Daniel Dos Santos

Personal information
- Full name: Daniel Dos Santos Correia
- Date of birth: 29 December 2002 (age 23)
- Place of birth: Covilhã, Portugal
- Height: 1.79 m (5 ft 10 in)
- Position: Midfielder

Team information
- Current team: Lugano
- Number: 27

Youth career
- Interlaken
- 2014–2021: Thun

Senior career*
- Years: Team / Apps / (Gls)
- 2021–2024: Thun / 101 / (23)
- 2024–: Lugano / 60 / (4)

International career
- 2022–2023: Switzerland U20 / 3 / (1)
- 2023–2024: Switzerland U21 / 10 / (1)

= Daniel Dos Santos (footballer) =

Swiss-Portuguese footballer

Daniel Dos Santos Correia (born 29 December 2002) is a footballer who plays as a midfielder for Swiss club FC Lugano. Born in Portugal, he represented Switzerland up to under-21 level.

==Club career==
===Thun===
Born in Covilhã in the Castelo Branco District of Portugal, Dos Santos was raised in Switzerland from the age of six months, as his father was already working in the Alpine country. He grew up in Interlaken in the Canton of Bern. He began playing for FC Interlaken before moving into the youth ranks of FC Thun when he was 11; his parents drove him 30 kilometres each way to Thun before he could take the bus or train by himself.

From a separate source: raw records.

193. (No1)
   0.00028058 prot_P21964 [extracellular] + pmet_HMR_6736 [cytosol] => H+ [cytosol] + N-methylsalsolinol [cytosol] + SAH [cytosol]
   Genes: COMT

194. (No2)
   0.00028058 prot_Q8WZ04 [extracellular] + pmet_HMR_6736 [cytosol] => H+ [cytosol] + N-methylsalsolinol [cytosol] + SAH [cytosol]
   Genes: LRRC51

195. (No2)
   pmet_HMR_6811 [cytosol] + 2.8935e-08 prot_P09211 [extracellular] => dopamine-O-quinone [cytosol] + GSH [cytosol]
   Genes: GSTP1

196. (No3)
   pmet_HMR_6811 [cytosol] + 2.8935e-08 prot_Q99735 [extracellular] => dopamine-O-quinone [cytosol] + GSH [cytosol]
   Genes: MGST2

197. (No4)
   2.8935e-08 prot_O43708 [extracellular] + pmet_HMR_6811 [cytosol] => dopamine-O-quinone [cytosol] + GSH [cytosol]
   Genes: GSTZ1

198. (No5)
   pmet_HMR_6811 [cytosol] + 2.8935e-08 prot_P0CG30 [extracellular] => dopamine-O-quinone [cytosol] + GSH [cytosol]
   Genes: GSTT2B

199. (No6)
   pmet_HMR_6811 [cytosol] + 2.8935e-08 prot_P09488 [extracellular] => dopamine-O-quinone [cytosol] + GSH [cytosol]
   Genes: GSTM1

200. (No7)
   pmet_HMR_6811 [cytosol] + 2.8935e-08 prot_P21266 [extracellular] => dopamine-O-quinone [cytosol] + GSH [cytosol]
   Genes: GSTM3

201. (No8)
   pmet_HMR_6811 [cytosol] + 2.8935e-08 prot_O14880 [extracellular] => dopamine-O-quinone [cytosol] + GSH [cytosol]
   Genes: MGST3

202. (No9)
   pmet_HMR_6811 [cytosol] + 2.8935e-08 prot_P78417 [extracellular] => dopamine-O-quinone [cytosol] + GSH [cytosol]
   Genes: GSTO1

203. (No10)
   pmet_HMR_6811 [cytosol] + 2.8935e-08 prot_Q03013 [extracellular] => dopamine-O-quinone [cytosol] + GSH [cytosol]
   Genes: GSTM4

204. (No11)
   pmet_HMR_6811 [cytosol] + 2.8935e-08 prot_O15217 [extracellular] => dopamine-O-quinone [cytosol] + GSH [cytosol]
   Genes: GSTA4

205. (No12)
   pmet_HMR_6811 [cytosol] + 2.8935e-08 prot_Q9Y2Q3 [extracellular] => dopamine-O-quinone [cytosol] + GSH [cytosol]
   Genes: GSTK1

206. (No13)
   pmet_HMR_6811 [cytosol] + 2.8935e-08 prot_P28161 [extracellular] => dopamine-O-quinone [cytosol] + GSH [cytosol]
   Genes: GSTM2

207. (reversible) (No2)
   2.0276e-07 prot_P09211 [extracellular] + pmet_HMR_6811_REV [cytosol] => 5-S-glutathionyl-dopamine [cytosol]
   Genes: GSTP1

208. (reversible) (No3)
   2.0276e-07 prot_Q99735 [extracellular] + pmet_HMR_6811_REV [cytosol] => 5-S-glutathionyl-dopamine [cytosol]
   Genes: MGST2

209. (reversible) (No4)
   2.0276e-07 prot_O43708 [extracellular] + pmet_HMR_6811_REV [cytosol] => 5-S-glutathionyl-dopamine [cytosol]
   Genes: GSTZ1

210. (reversible) (No5)
   2.0276e-07 prot_P0CG30 [extracellular] + pmet_HMR_6811_REV [cytosol] => 5-S-glutathionyl-dopamine [cytosol]
   Genes: GSTT2B

211. (reversible) (No6)
   2.0276e-07 prot_P09488 [extracellular] + pmet_HMR_6811_REV [cytosol] => 5-S-glutathionyl-dopamine [cytosol]
   Genes: GSTM1
Terpenoid backbone biosynthesis in Bacteroides nov ERR1022361
Subsystem of AGORA2 Bacteroides nov ERR1022361, a genome-scale metabolic model of Bacteroides nov ERR1022361, version 2.01. It holds 13 reactions and 9 genes.

reaction | equation | compartment | EC | gene rule | PMID
1-deoxy-D-xylulose 5-phosphate synthase | Glyceraldehyde 3-phosphate + proton + Pyruvate → Carbon dioxide + 1-deoxy-D-xylulose 5-phosphate | cytosol | 4.1.3.37 | ERR1022361.contigs.RAST.CDS.480 or ERR1022361.contigs.RAST.CDS.2092 | -
1-deoxy-D-xylulose reductoisomerase, reversible | 1-deoxy-D-xylulose 5-phosphate + proton + Nicotinamide adenine dinucleotide phosphate - reduced ⇌ 2-C-methyl-D-erythritol 4-phosphate + Nicotinamide adenine dinucleotide phosphate | cytosol | 1.1.1.267 | ERR1022361.contigs.RAST.CDS.655 | -
2-C-methyl-D-erythritol 4-phosphate cytidylyltransferase | 2-C-methyl-D-erythritol 4-phosphate + CTP + proton → 4-(cytidine 5-diphospho)-2-C-methyl-D-erythritol + Diphosphate | cytosol | 2.7.7.60 | ERR1022361.contigs.RAST.CDS.3018 or ERR1022361.contigs.RAST.CDS.968 | -
4-(cytidine 5-diphospho)-2-C-methyl-D-erythritol kinase | 4-(cytidine 5-diphospho)-2-C-methyl-D-erythritol + ATP → 2-phospho-4-(cytidine 5-diphospho)-2-C-methyl-D-erythritol + ADP + proton | cytosol | 2.7.1.148 | ERR1022361.contigs.RAST.CDS.877 | -
2-C-methyl-D-erythritol 2,4-cyclodiphosphate synthase | 2-phospho-4-(cytidine 5-diphospho)-2-C-methyl-D-erythritol → 2-C-methyl-D-erythritol 2,4-cyclodiphosphate + CMP | cytosol | 4.6.1.12 | ERR1022361.contigs.RAST.CDS.3408 | -
2C-methyl-D-erythritol 2,4 cyclodiphosphate dehydratase | 2-C-methyl-D-erythritol 2,4-cyclodiphosphate + Nicotinamide adenine dinucleotide - reduced → 1-hydroxy-2-methyl-2-(E)-butenyl 4-diphosphate + Water + Nicotinamide adenine dinucleotide | cytosol | 1.17.7.1 | ERR1022361.contigs.RAST.CDS.2909 | -
1-hydroxy-2-methyl-2-(E)-butenyl 4-diphosphate reductase (dmpp) | 1-hydroxy-2-methyl-2-(E)-butenyl 4-diphosphate + proton + Nicotinamide adenine dinucleotide - reduced → Dimethylallyl diphosphate + Water + Nicotinamide adenine dinucleotide | cytosol | 1.17.1.2 | ERR1022361.contigs.RAST.CDS.2633 | -
4-hydroxy-3-methylbut-2-enyl diphosphate reductase (NADP), reversible | 1-hydroxy-2-methyl-2-(E)-butenyl 4-diphosphate + proton + Nicotinamide adenine dinucleotide phosphate - reduced ⇌ Dimethylallyl diphosphate + Water + Nicotinamide adenine dinucleotide phosphate | cytosol | 1.17.1.2 | ERR1022361.contigs.RAST.CDS.2633 | -
1-hydroxy-2-methyl-2-(E)-butenyl 4-diphosphate reductase (ipdp) | 1-hydroxy-2-methyl-2-(E)-butenyl 4-diphosphate + proton + Nicotinamide adenine dinucleotide - reduced → Water + Isopentenyl diphosphate + Nicotinamide adenine dinucleotide | cytosol | 1.17.1.2 | ERR1022361.contigs.RAST.CDS.2633 | -
all-trans-Heptaprenyltransferase | all-trans-Heptaprenyl diphosphate + Isopentenyl diphosphate → all-trans-Octaprenyl diphosphate + Diphosphate | cytosol | 2.5.1.90 | - | -
trans-hexaprenyltranstransferase | all-trans-Hexaprenyl diphosphate + Isopentenyl diphosphate → all-trans-Heptaprenyl diphosphate + Diphosphate | cytosol | 2.5.1.30 | - | -
Hexaprenyl-pyrophosphate-synthase | Farnesyl diphosphate + 3 Isopentenyl diphosphate → all-trans-Hexaprenyl diphosphate + 3 Diphosphate | cytosol | 2.5.1.83 | - | -
isopentenyl-diphosphateNAD(P)+ oxidoreductase | 1-hydroxy-2-methyl-2-(E)-butenyl 4-diphosphate + proton + Nicotinamide adenine dinucleotide phosphate - reduced → Water + Isopentenyl diphosphate + Nicotinamide adenine dinucleotide phosphate | cytosol | 1.17.1.2 | ERR1022361.contigs.RAST.CDS.2633 | -

Genes: ERR1022361.contigs.RAST.CDS.877, ERR1022361.contigs.RAST.CDS.2633, ERR1022361.contigs.RAST.CDS.655, ERR1022361.contigs.RAST.CDS.480, ERR1022361.contigs.RAST.CDS.2092, ERR1022361.contigs.RAST.CDS.2909, ERR1022361.contigs.RAST.CDS.3408, ERR1022361.contigs.RAST.CDS.3018, ERR1022361.contigs.RAST.CDS.968
Cysteine and methionine metabolism - Rhodoferax sp. BAB1
KEGG pathway rhob00270
Organism: Rhodoferax sp. BAB1 (Prokaryotes > Bacteria > Betaproteobacteria > Rhodoferax)
Only part of this genome's gene assignments is listed here.
Class: Metabolism > Amino acid metabolism

Reactions:
  S-Adenosylmethioninamine => 5'-Methylthioadenosine. S-Adenosylmethioninamine + Putrescine <=> 5'-Methylthioadenosine + Spermidine (R01920, EC 2.5.1.16). Catalysed by spermidine synthase: HTY51_05255.
  5'-Methylthioadenosine => 5-Methylthio-D-ribose. 5'-Methylthioadenosine + H2O <=> Adenine + 5-Methylthio-D-ribose (R01401, EC 3.2.2.9). Catalysed by adenosylhomocysteine nucleosidase: HTY51_17545.
  5'-Methylthioadenosine => S-Methyl-5-thio-D-ribose 1-phosphate. 5'-Methylthioadenosine + Orthophosphate <=> Adenine + S-Methyl-5-thio-D-ribose 1-phosphate (R01402, EC 2.4.2.28). Catalysed by purine-nucleoside/S-methyl-5'-thioadenosine phosphorylase / adenosine deaminase: pgeF (HTY51_06880).
  4-Phospho-L-aspartate => L-Aspartate 4-semialdehyde. L-Aspartate 4-semialdehyde + Orthophosphate + NADP+ <=> 4-Phospho-L-aspartate + NADPH + H+ (R02291, EC 1.2.1.11). Catalysed by aspartate-semialdehyde dehydrogenase: asd (HTY51_03590).
  L-Homocysteine => L-Methionine. 5-Methyltetrahydropteroyltri-L-glutamate + L-Homocysteine <=> Tetrahydropteroyltri-L-glutamate + L-Methionine (R04405, EC 2.1.1.14). Catalysed by 5-methyltetrahydropteroyltriglutamate--homocysteine methyltransferase: metE (HTY51_02180).
  S-Adenosyl-L-homocysteine => S-Ribosyl-L-homocysteine. S-Adenosyl-L-homocysteine + H2O <=> S-Ribosyl-L-homocysteine + Adenine (R00194, EC 3.2.2.9). Catalysed by adenosylhomocysteine nucleosidase: HTY51_17545.
  S-Adenosyl-L-methionine => S-Adenosyl-L-homocysteine. S-Adenosyl-L-methionine + DNA cytosine <=> S-Adenosyl-L-homocysteine + 5-Methylcytosine in DNA (R04858, EC 2.1.1.37). Catalysed by DNA (cytosine-5)-methyltransferase 1: dcm (HTY51_08780).
  L-Serine <=> O-Acetyl-L-serine. L-Serine + Acetyl-CoA <=> O-Acetyl-L-serine + CoA (R00586, EC 2.3.1.30). Catalysed by serine O-acetyltransferase: cysE (HTY51_10960).
  (S)-2-Aminobutanoate => gamma-L-Glutamyl-L-2-aminobutyrate. ATP + L-Glutamate + (S)-2-Aminobutanoate <=> ADP + Orthophosphate + gamma-L-Glutamyl-L-2-aminobutyrate (R10993, EC 6.3.2.2). Catalysed by glutamate---cysteine ligase: HTY51_03360, gshA (HTY51_17610).
  O-Phospho-L-serine <=> 3-Phosphonooxypyruvate. O-Phospho-L-serine + 2-Oxoglutarate <=> 3-Phosphonooxypyruvate + L-Glutamate (R04173, EC 2.6.1.52). Catalysed by phosphoserine aminotransferase: serC (HTY51_04765).
  O-Acetyl-L-serine => S-Sulfo-L-cysteine. O-Acetyl-L-serine + Thiosulfate <=> S-Sulfo-L-cysteine + Acetate (R03132, EC 2.5.1.144). Catalysed by S-sulfo-L-cysteine synthase (O-acetyl-L-serine-dependent): cysM (HTY51_11480).
# Cardiolipin Biosynthesis CL(18:1(9Z)/22:5(4Z,7Z,10Z,13Z,16Z)/22:6(4Z,7Z,10Z,13Z,16Z,19Z)/22:6(4Z,7Z,10Z,13Z,16Z,19Z)) (SMP0029199, PW030076)

Organism: Homo sapiens
Category: Metabolic

## Summary
Cardiolipin (CL) is an important component of the inner mitochondrial membrane where it constitutes about 20% of the total lipid composition. It is essential for the optimal function of numerous enzymes that are involved in mitochondrial energy metabolism. (Wikipedia) Cardiolipin biosynthesis occurs mainly in the mitochondria, but there also exists an alternative synthesis route for CDP-diacylglycerol that takes place in the endoplasmic reticulum. This second route may supplement this pathway. All membrane-localized enzymes are coloured dark green in the image. First, dihydroxyacetone phosphate (or glycerone phosphate) from glycolysis is used by the cytosolic enzyme glycerol-3-phosphate dehydrogenase [NAD(+)] to synthesize sn-glycerol 3-phosphate. Second, the mitochondrial outer membrane enzyme glycerol-3-phosphate acyltransferase esterifies an acyl-group to the sn-1 position of sn-glycerol 3-phosphate to form 1-acyl-sn-glycerol 3-phosphate (lysophosphatidic acid or LPA). Third, the enzyme 1-acyl-sn-glycerol-3-phosphate acyltransferase converts LPA into phosphatidic acid (PA or 1,2-diacyl-sn-glycerol 3-phosphate) by esterifying an acyl-group to the sn-2 position of the glycerol backbone. PA is then transferred to the inner mitochondrial membrane to continue cardiolipin synthesis. Fourth, magnesium-dependent phosphatidate cytidylyltransferase catalyzes the conversion of PA into CDP-diacylglycerol. Fifth, CDP-diacylglycerol--glycerol-3-phosphate 3-phosphatidyltransferase synthesizes phosphatidylglycerophosphate (PGP). Sixth, phosphatidylglycerophosphatase and protein-tyrosine phosphatase dephosphorylates PGP to form phosphatidylglycerol (PG). Last, cardiolipin synthase catalyzes the synthesis of cardiolipin by transferring a phosphatidyl group from a second CDP-diacylglycerol to PG. It requires a divalent metal cation cofactor.

## Reactions and transport
1. NADH + Dihydroxyacetone phosphate + Hydrogen Ion => NAD + Glycerol 3-phosphate; enzyme: Glycerol-3-phosphate dehydrogenase [NAD(+)], cytoplasmic (GPD1)
2. Oleoyl-CoA + Glycerol 3-phosphate => Coenzyme A + LPA(18:1(9Z)/0:0); enzyme: Glycerol-3-phosphate acyltransferase 1, mitochondrial (GPAM)
3. Osbondoyl-CoA + LPA(18:1(9Z)/0:0) => Coenzyme A + PA(18:1(9Z)/22:5(4Z,7Z,10Z,13Z,16Z)); enzyme: 1-acyl-sn-glycerol-3-phosphate acyltransferase epsilon (AGPAT5)
4. Cytidine triphosphate + PA(18:1(9Z)/22:5(4Z,7Z,10Z,13Z,16Z)) => CDP-DG(18:1(9Z)/22:5(4Z,7Z,10Z,13Z,16Z)) + Pyrophosphate; enzyme: Phosphatidate cytidylyltransferase 2 (CDS2); EC 2.7.7.41
5. CDP-DG(18:1(9Z)/22:5(4Z,7Z,10Z,13Z,16Z)) + Glycerol 3-phosphate => Cytidine monophosphate + PGP(18:1(9Z)/22:5(4Z,7Z,10Z,13Z,16Z)); enzyme: CDP-diacylglycerol--glycerol-3-phosphate 3-phosphatidyltransferase, mitochondrial (PGS1); EC 2.7.8.5
6. Water + PGP(18:1(9Z)/22:5(4Z,7Z,10Z,13Z,16Z)) => PG(18:1(9Z)/22:5(4Z,7Z,10Z,13Z,16Z)) + Phosphate; enzyme: Phosphatidylglycerophosphatase and protein-tyrosine phosphatase 1 (PTPMT1)
7. PG(18:1(9Z)/22:5(4Z,7Z,10Z,13Z,16Z)) + CDP-DG(22:6(4Z,7Z,10Z,13Z,16Z,19Z)/22:6(4Z,7Z,10Z,13Z,16Z,19Z)) => Cytidine monophosphate + CL(18:1(9Z)/22:5(4Z,7Z,10Z,13Z,16Z)/22:6(4Z,7Z,10Z,13Z,16Z,19Z)/22:6(4Z,7Z,10Z,13Z,16Z,19Z)); enzyme: Cardiolipin synthase (CRLS1)

## Linked pathways
Glycolysis via Dihydroxyacetone phosphate

## Proteins
Phosphatidate cytidylyltransferase 2 (CDS2, O95674); Cardiolipin synthase (CRLS1, Q9UJA2); CDP-diacylglycerol--glycerol-3-phosphate 3-phosphatidyltransferase, mitochondrial (PGS1, Q32NB8); Glycerol-3-phosphate acyltransferase 1, mitochondrial (GPAM, Q9HCL2); Glycerol-3-phosphate dehydrogenase [NAD(+)], cytoplasmic (GPD1, P21695); Phosphatidylglycerophosphatase and protein-tyrosine phosphatase 1 (PTPMT1, Q8WUK0); 1-acyl-sn-glycerol-3-phosphate acyltransferase epsilon (AGPAT5, Q9NUQ2)

## Metabolites
CDP-DG(18:1(9Z)/22:5(4Z,7Z,10Z,13Z,16Z)); CDP-DG(22:6(4Z,7Z,10Z,13Z,16Z,19Z)/22:6(4Z,7Z,10Z,13Z,16Z,19Z)); CL(18:1(9Z)/22:5(4Z,7Z,10Z,13Z,16Z)/22:6(4Z,7Z,10Z,13Z,16Z,19Z)/22:6(4Z,7Z,10Z,13Z,16Z,19Z)); Coenzyme A; Cytidine monophosphate; Cytidine triphosphate; Dihydroxyacetone phosphate; Glycerol 3-phosphate; Hydrogen Ion; LPA(18:1(9Z)/0:0); NAD; NADH; Oleoyl-CoA; Osbondoyl-CoA; PA(18:1(9Z)/22:5(4Z,7Z,10Z,13Z,16Z)); PG(18:1(9Z)/22:5(4Z,7Z,10Z,13Z,16Z)); PGP(18:1(9Z)/22:5(4Z,7Z,10Z,13Z,16Z)); Phosphate; Pyrophosphate; Water

## References
PMID 16678169, PMID 21173190, PMID 22409430, PMID 18238778, PMID 16460752, PMID 24549054, PMID 7772607, PMID 14702039, PMID 17974005
SRR9221950.asm1 (Gibbons-Lab/2021_microbiome_course_data): Lipid Metabolism
Organism: an organism or community that the file does not name
10 reactions and 5 genes.
The model file names no subsystems; reactions are grouped by the subsystem or pathway that their identifiers have in BiGG, VMH, KEGG or MetaCyc.

1. 2-methylpropanoyl-CoA enzyme N6-dihydrolipoyllysine
   Dihydrolipoamide + Isobutyryl-CoA <-> S-(2-Methylpropanoyl)-dihydrolipoamide + CoA + H+  (cytosol)

2. BKDA2
   3-Methyl-2-oxobutanoate + Lipoamide -> S-(2-Methylpropanoyl)-dihydrolipoamide + CO2  (cytosol)

3. Transport by Glut-5 Transporter into Extracellular Space
   D-Glucarate [extracellular space] <-> D-Glucarate [cytosol]

4. Glycerate kinase
   ATP + (R)-Glycerate -> 3-Phospho-D-glycerate + ADP + H+  (cytosol)
   Genes: k79_19_11

5. Glycerophosphodiester phosphodiesterase (Glycerophosphocholine)
   Sn-Glycero-3-phosphocholine + H2O -> Choline + Glycerol 3-phosphate + H+  (extracellular space)
   Genes: k79_83_21 or k79_9_17

6. Glycerophosphodiester phosphodiesterase (Glycerophosphoethanolamine)
   Glycerophosphoglycerol + H2O -> Glycerol 3-phosphate + Glycerol + H+  (extracellular space)
   Genes: k79_83_21 or k79_9_17

7. Glycerophosphodiester phosphodiesterase (Glycerophosphoserine)
   Glycerophosphoserine + H2O -> Glycerol 3-phosphate + H+ + L-Serine  (extracellular space)
   Genes: k79_83_21 or k79_9_17

8. Glycerophosphodiester phosphodiesterase (Glycerophosphoglycerol)
   Glycerophosphoglycerol [extracellular space] + H2O [cytosol] -> Glycerol 3-phosphate [cytosol] + Glycerol [cytosol] + H+ [cytosol]
   Genes: k79_83_21 or k79_9_17

9. Glycerol kinase (reversible)
   ATP + Glycerol -> ADP + Glycerol 3-phosphate + H+  (cytosol)
   Genes: k79_7_42

10. NAD diphosphatase, peroxisomal
   H2O + NAD+ <-> AMP + NMN + 2 H+  (cytosol)
   Genes: k79_116_164
367. Xylotetraose transport via ABC system
   ATP [c__BI] + Water [c__BI] + Xylooligosaccharide, xylotetraose [e__BI] -> ADP [c__BI] + proton [c__BI] + hydrogenphosphate [c__BI] + Xylooligosaccharide, xylotetraose [c__BI]

368. D-xylose transport via ABC system
   ATP [c__BI] + Water [c__BI] + aldehydo-D-xylose [e__BI] -> ADP [c__BI] + proton [c__BI] + hydrogenphosphate [c__BI] + aldehydo-D-xylose [c__BI]

369. D-Xylose Reversible Transport
   aldehydo-D-xylose [e__BI] <-> aldehydo-D-xylose [c__BI]
   Genes: 391904.5.peg.2416 or 391904.5.peg.433

370. zinc transport via ABC system
   ATP [c__BI] + Water [c__BI] + Zinc [e__BI] -> Zinc [c__BI] + ADP [c__BI] + proton [c__BI] + hydrogenphosphate [c__BI]
   Genes: (391904.5.peg.1760 and 391904.5.peg.1761 and 391904.5.peg.1762) or (391904.5.peg.1761 and 391904.5.peg.1762 and 391904.5.peg.1974)

371. Major Facilitator(MFS) TCDB:2.A.1.14.6
   Chloride [e__BI] <-> Chloride [c__BI]
   Genes: 391904.5.peg.125 or 391904.5.peg.1718

372. Transport of 1,4-Dihydroxy-2-naphthoate, hypothetical reaction
   1,4-Dihydroxy-2-naphthoate [e__BI] <-> 1,4-Dihydroxy-2-naphthoate [c__BI]

373. S-Propane-1,2-diol facilitated transport
   (S)-propane-1,2-diol [e__AH] <-> (S)-propane-1,2-diol [c__AH]

374. 12-alpha hydroxysteroid dehydrogenase, NAD+ dependent, cholate specific
   Cholate [e__AH] + Nicotinamide adenine dinucleotide [c__AH] <-> 12-Dehydrocholate [e__AH] + proton [c__AH] + Nicotinamide adenine dinucleotide - reduced [c__AH]
   Genes: 411469.3.peg.1581

375. 12-Dehydrocholate exchange
   12-Dehydrocholate [e__AH] <-> 0.5 12-Dehydrocholate [mitochondrion]

376. acetate transporter
   Acetate [e__AH] <-> Acetate [c__AH]

377. L-alanyl-L-aspartate transport via ABC system
   L-alanyl-L-aspartate [e__AH] + ATP [c__AH] + Water [c__AH] -> ADP [c__AH] + L-alanyl-L-aspartate [c__AH] + proton [c__AH] + hydrogenphosphate [c__AH]
   Genes: 411469.3.peg.1111 or 411469.3.peg.1656 or 411469.3.peg.398

378. L-alanyl-L-glutamine transport via ABC system
   L-alanyl-L-glutamine [e__AH] + ATP [c__AH] + Water [c__AH] -> ADP [c__AH] + L-alanyl-L-glutamine [c__AH] + proton [c__AH] + hydrogenphosphate [c__AH]
   Genes: 411469.3.peg.1111 or 411469.3.peg.1656 or 411469.3.peg.398

379. L-alanyl-L-glutamate transport via ABC system
   L-alanyl-L-glutamate [e__AH] + ATP [c__AH] + Water [c__AH] -> ADP [c__AH] + L-alanyl-L-glutamate [c__AH] + proton [c__AH] + hydrogenphosphate [c__AH]
   Genes: 411469.3.peg.1111 or 411469.3.peg.1656 or 411469.3.peg.398

380. L-alanylglycine transport via ABC system
   L-alanylglycine [e__AH] + ATP [c__AH] + Water [c__AH] -> ADP [c__AH] + L-alanylglycine [c__AH] + proton [c__AH] + hydrogenphosphate [c__AH]
   Genes: 411469.3.peg.1111 or 411469.3.peg.1656 or 411469.3.peg.398

381. L-alanyl-L-histidine transport via ABC system
   L-alanyl-L-histidine [e__AH] + ATP [c__AH] + Water [c__AH] -> ADP [c__AH] + L-alanyl-L-histidine [c__AH] + proton [c__AH] + hydrogenphosphate [c__AH]
   Genes: 411469.3.peg.1111 or 411469.3.peg.1656 or 411469.3.peg.398

382. L-alanyl-L-leucine transport via ABC system
   L-alanyl-L-leucine [e__AH] + ATP [c__AH] + Water [c__AH] -> ADP [c__AH] + L-alanyl-L-leucine [c__AH] + proton [c__AH] + hydrogenphosphate [c__AH]
   Genes: 411469.3.peg.1111 or 411469.3.peg.1656 or 411469.3.peg.398

383. L-alanyl-L-threonine transport via ABC system
   L-alanyl-L-threonine [e__AH] + ATP [c__AH] + Water [c__AH] -> ADP [c__AH] + L-alanyl-L-threonine [c__AH] + proton [c__AH] + hydrogenphosphate [c__AH]
   Genes: 411469.3.peg.1111 or 411469.3.peg.1656 or 411469.3.peg.398

384. Alanine-Sodium symporter
   L-alanine [e__AH] + Sodium [e__AH] <-> Sodium [c__AH] + L-alanine [c__AH]
   Genes: 411469.3.peg.573

385. L-arabinose transport via ABC system
   L-arabinose [e__AH] + ATP [c__AH] + Water [c__AH] -> L-arabinose [c__AH] + ADP [c__AH] + proton [c__AH] + hydrogenphosphate [c__AH]
   Genes: (411469.3.peg.1791 and 411469.3.peg.1793) or 411469.3.peg.59

386. L-asparagine reversible transport via proton symport
   L-asparagine [e__AH] + proton [e__AH] <-> L-asparagine [c__AH] + proton [c__AH]

387. Biotin transport via ABC system
   Biotin [e__AH] + ATP [c__AH] + Water [c__AH] -> ADP [c__AH] + Biotin [c__AH] + proton [c__AH] + hydrogenphosphate [c__AH]
   Genes: 411469.3.1799_16.peg

388. Butyrate Transport via Proton Symport, Reversible
   Butyrate [e__AH] + proton [e__AH] <-> Butyrate [c__AH] + proton [c__AH]

389. calcium transport via ABC system
   calcium(2+) [e__AH] + ATP [c__AH] + Water [c__AH] -> calcium(2+) [c__AH] + ADP [c__AH] + proton [c__AH] + hydrogenphosphate [c__AH]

Dos Santos made his senior debut for FC Thun on 12 February 2021 in the Swiss Challenge League. He was elected the league's Player of the Season for 2023–24, with 10 goals and 9 assists as his team finished runners-up to FC Sion. He was also chosen as the league's best player of the calendar year 2023. In May 2024, his team missed out on promotion to the Swiss Super League after losing a playoff to Grasshopper Club Zurich.

===Lugano===
In June 2024, Dos Santos signed a four-year contract at Super League club FC Lugano, for an estimated fee of 1 million Swiss francs. He scored his first goal for the club on 14 September in the second round of the Swiss Cup away to FC Rapperswil-Jona of the third-tier Swiss Promotion League, in a 3–1 win. On 3 October he netted his first European goal, coming off the bench to conclude a 3–0 home win over Helsingin Jalkapalloklubi in the league phase of the UEFA Conference League; Adrian Horn of the Berner Zeitung commented that only Dos Santos would remember the match, which drew only 932 spectators on a cold and wet evening.

==International career==
Dos Santos was called up to Portugal under-15 in 2016 but opted to represent Switzerland, the country with which he has dual nationality. He has represented his adopted nation at under-20 and under-21 level, and in 2022 Swiss online newspaper Watson listed him as a candidate for the senior team's first player from the Portuguese community. On 21 November 2023, he scored his first goal for the under-21 team, the late equaliser in a 2–2 draw with Romania in 2025 UEFA European Under-21 Championship qualification in Neuchâtel.

==Personal life==
Dos Santos is a fan of Portuguese clubs S.L. Benfica and S.C. Covilhã.